Que tal fazer sexo na garagem? Ou cozinhar no banheiro? Algum problema quanto a isso? Guardar a mangueira do jardim no guarda-roupa do filho... Alguma restrição? Em princípio, cada família decide como utilizar seu
espaço. Não se podem estabelecer regras — muito menos rígidas — quanto a isso. Mas sempre é possível que se conceba uma noção de ética relacional para pessoas que vivem em uma mesma casa, uma busca pela justa medida.
Para os padrões costumeiros da cultura brasileira, a sala é o lugar das coisas compartilhadas por todos os membros da família, além de ser o cenário da acolhida aos amigos. É o setor social da
casa. A cozinha é o setor alquímico e também pode ser compartilhada por todos. Ali se processam os alimentos; opera-se grande parte da limpeza diária; armazenam-se os suprimentos. O banheiro é o local da privacidade, templo da higiene, das necessidades fisiológicas. Se compartilhado, requer a suspensão de pudores. O quarto, por sua vez, é o lugar do recolhimento, do silêncio, do atendimento às necessidades mais íntimas. É a “sala exclusiva da pessoa”, podendo acolher eventuais convidados. O quarto do casal, particularmente, costuma ser o cenário da vida privativa dos parceiros, da sexualidade, da nudez compartilhada, do despojamento, do desapego quanto à maioria dos papéis e funções para além da fronteira da relação.
Pois bem: o que um casal pode ou deve levar para esse espaço? Só o sexo e o prazer? Dificuldades e conflitos? É sábio discutir problemas no leito conjugal? Ou isso pode tirar o sono e colocar em risco a vida sexual? Faz diferença se são problemas da própria relação, ou de outra ordem?

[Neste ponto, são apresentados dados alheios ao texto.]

ZM336372
Homo sapiens, Harmonizome dataset DGIdb Drug Targets 2026

Link: https://dgidb.org/results?searchType=drug&searchTerms=ZM336372
Set type: drug
Association: protein-drug associations by data aggregation and curation
Measurement: association by data aggregation

Genes (7):
- RAF1 (Raf-1 proto-oncogene, serine/threonine kinase)
- BRAF (B-Raf proto-oncogene, serine/threonine kinase)
- HSD17B10 (hydroxysteroid 17-beta dehydrogenase 10)
- TP53 (tumor protein p53)
- CYP1A2 (cytochrome P450 family 1 subfamily A member 2)
- EHMT2 (euchromatic histone lysine methyltransferase 2)
- CYP3A4 (cytochrome P450 family 3 subfamily A member 4)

A cama e o quarto podem perfeitamente acolher as dificuldades, os conflitos e as discussões de um casal sem colocar em risco o prazer, o futuro ou o presente da relação. O que determina que essa prática seja construtiva ou lesiva não é o local físico em que essas questões recebem atenção, mas a atitude com que são abordadas. Um casal pode escolher a sala para discutir problemas e reservar o quarto para o exercício da sexualidade, mas estará instalando com isso uma rachadura na experiência conjugal e promovendo uma espécie de pasteurização da relação. Outro casal pode levar para a cama o sexo temperado com problemas, fazendo dessa suposta integração uma grande confusão.

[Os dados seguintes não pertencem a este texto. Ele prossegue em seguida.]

Organism: Homo sapiens
Source: Enrichr library DepMap WG CRISPR Screens Broad CellLines 2019
Set type: genes whose CRISPR knockout reduces the fitness of a cancer cell line
Resource: https://depmap.org/

Genes (444):
AAAS, ABT1, ACOT12, ACSL3, ACTG1, ACTR3, AIF1, AIP, ALG6, ALG8, ANKRD17, ANKRD23, ANKRD52, APC, ARF1, ARF6, ARID3A, ARMC6, ARPC2, ASF1B, ASPM, ATG2A, ATP13A1, ATP5F1A, ATP5MC1,
ATP5MG, ATP5PB, ATP5PO, ATP6V1G2, ATXN7L3, B3GAT3, B3GNT3, BAG6, BAK1, BAZ1B, BAZ2A, BIRC6, BRAT1, BRD2, BRIP1, BRMS1, BRPF1, BTG1, C11orf68, C19orf25, C3orf38, C4A, C6orf15, CAB39, CABP4,
CAMSAP2, CARS2, CCDC51, CCDC6, CCDC85B, CCP110, CD2BP2, CDC25A, CDC25B, CDK2AP2, CDK4, CDSN, CEP55, CEP97, CEPT1, CFB, CHCHD3, CIT, CLK2, CLPB, CLPS, CLUH, CNIH2, COA5, COA6,
COG5, COG6, COQ5, COQ7, COX10, COX11, COX6A1, CPAMD8, CPNE5, CS, CST3, CTAGE9, CTDNEP1, CUL7, CWC25, CYFIP1, DCAF15, DCPS, DDI2, DDX19B, DDX28, DDX39B, DHX29, DHX30, DMAC1,
DNAJA1, DNAJB1, DNAJB6, DNAJC19, DOLPP1, DYNC1LI2, ECT2L, EEF1E1, EHBP1L1, EHMT2, EIF4E2, EIPR1, ELOF1, ERBB2, ERBB3, ERCC4, ESRRA, EXOC2, EXT2, EXTL3, FAAP100, FAHD2A, FAM219A, FANCD2, FANCF,
FANCG, FBXO42, FCGR1BP, FDX1, FDX2, FIBP, FIS1, FLII, FOSL1, FOXM1, FOXRED1, FRG2C, FSCN2, GAS2L2, GATAD2A, GATC, GFM2, GFPT1, GGNBP2, GIGYF2, GLRX3, GNG3, GNL1, GOLGA6L6, GPAT2,
GPHRA, GSTM4, GTF2H2, GTF2I, GTPBP10, H2AC7, H2BC10, H2BC12, H2BC15, H2BC21, H2BC5, H3-5, H4C15, HAX1, HERC1, HERC2, HLA-E, HMBS, HNRNPA1L2, HNRNPCL1, HNRNPH3, HNRNPUL2, HSP90AB1, HSPA1B, HSPA1L,
HTRA2, HTT, IDH3A, IHO1, IMPDH1, INTS12, ISYNA1, JHY, JUNB, KDM1A, KIF15, KIF18B, KIF2C, KIFBP, KMT2D, KMT5A, KPNA6, KRT18, KRT7, KXD1, LCE1E, LCMT1, LEMD2, LIMS1, LPAR2,
LSM10, LST1, LTBP3, LY6G5C, MAD2L1BP, MAJIN, MAP3K11, MARCHF5, MARCHF6, MBNL1, MCM8, MCRS1, MDC1, MICB, MON2, MPI, MRM2, MRM3, MRPL23, MRPL24, MRPL30, MRPL37, MRPL44, MRPL46, MRPL47,
MRPL48, MRPL51, MSL1, MTA2, MTG1, MTRF1L, MTRNR2L1, MTX2, MUS81, MXRA7, MYCBP, NAA40, NARS2, NDUFA5, NDUFAF4, NDUFAF7, NDUFB2, NDUFB3, NDUFB7, NDUFC1, NDUFC2, NDUFS1, NDUFS8, NDUFV1, NEU1,
NFATC2IP, NGLY1, NPAS4, NPIPA5, NPIPB5, NSRP1, NSUN4, NUBPL, NUP37, NUP58, OGA, OPA1, OR10C1, OR2A1, OR4A47, OR4C15, OR4N2, OR5L2, OR8A1, OST4, OTUB1, OVOL2, P2RX2, PABIR1, PACS1,
PCNX3, PDCD6IP, PDCL, PDCL3, PDE12, PFDN4, PGM3, PGPEP1, PIGH, PIGW, PIP5K1A, PITRM1, PLAA, PMM2, PNISR, POLG, POM121C, POTEI, PPIAL4A, PPME1, PPP2R2A, PRAMEF17, PRAMEF5, PRKAR1A, PRP4K,
PRPF39, PSAT1, PSMD9, PSORS1C1, PSORS1C2, PTCD1, PTGES3, PTMA, RAB18, RAB1B, RAB7A, RABGEF1, RAC3, RAD1, RBM15, RBM18, RBM27, RBM33, RBM5, RBSN, REX1BD, REXO2, RFWD3, RHOA, RILPL2,
RNASEH2A, RNF214, RNF26, RNH1, RPUSD4, SAP130, SCGB1D1, SCYL1, SEMA4C, SET, SGPP1, SIPA1, SLC22A25, SLC26A8, SLC35B2, SLC39A10, SLC4A5, SLF1, SMARCA4, SMARCA5, SMUG1, SOCS3, SOX9, SPAG5, SPDYE1,
SSB, SSBP4, SSR1, SSR2, ST20, STAMBP, STK11, STN1, STRA13, STT3A, STUB1, SUDS3, SYNCRIP, TAF6L, TAP1, TBC1D16, TBL1XR1, TEAD3, TECR, TEFM, TEKT4, TEPSIN, TFAP4, THUMPD1, TIMM17A,
TIMM8B, TM2D2, TM2D3, TMCO6, TMEM127, TMEM165, TMEM240, TMEM82, TNPO1, TNXB, TP53, TPBGL, TRAF2, TREML2, TRIM10, TRIM49C, TRIP13, TRIT1, TRMT10C, TRNAU1AP, TROAP, TRUB2, TUBA1A, TULP1, TVP23C,
TWF1, TYMS, UAP1, UBE2C, UBE2G2, UBE2J2, UBR3, UCHL5, UGCG, UGP2, UQCC2, USP35, UTP6, UXS1, VCPIP1, VPS26A, VPS39, VPS45, VPS4B, VPS52, VPS54, WBP1L, WDR83, WDR83OS, WHR1,
WWTR1, XPOT, XYLT2, YIF1A, YJEFN3, YTHDF2, ZBTB12, ZBTB7A, ZFAND3, ZFP57, ZNF133, ZNF335, ZNF33B, ZNF506, ZNF511, ZNF675, ZNF714, ZNHIT1, ZNRD2

Gene set: HCC1143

O equilíbrio consiste em se empreender a abordagem amorosa do conflito. Problemas e dificuldades não deveriam antagonizar com a sexualidade, porque todas essas dimensões são partes integrantes do mesmo e único amor. Na mitologia grega, Harmonia é uma deusa e nasceu do amor entre Ares, deus da guerra, e Afrodite, deusa do amor e da beleza, indicando que não há antagonismo entre essas disposições, bastando que se articulem de modo fértil e produtivo.
Quando se evita levar dificuldades para a cama em nome de um suposto discernimento, o que se obtém é uma união sem alma. Para ser plenamente incluída e vivida, a alma de um casal, como a de uma pessoa, ou de uma família, requer o acolhimento a suas dores e dificuldades e a abertura para as dimensões sombrias da vida, não só para as iluminadas. O quarto, templo da intimidade, é um bom contexto para o processamento da experiência anímica. E, depois, o prazer de transar com alma fica intensificado.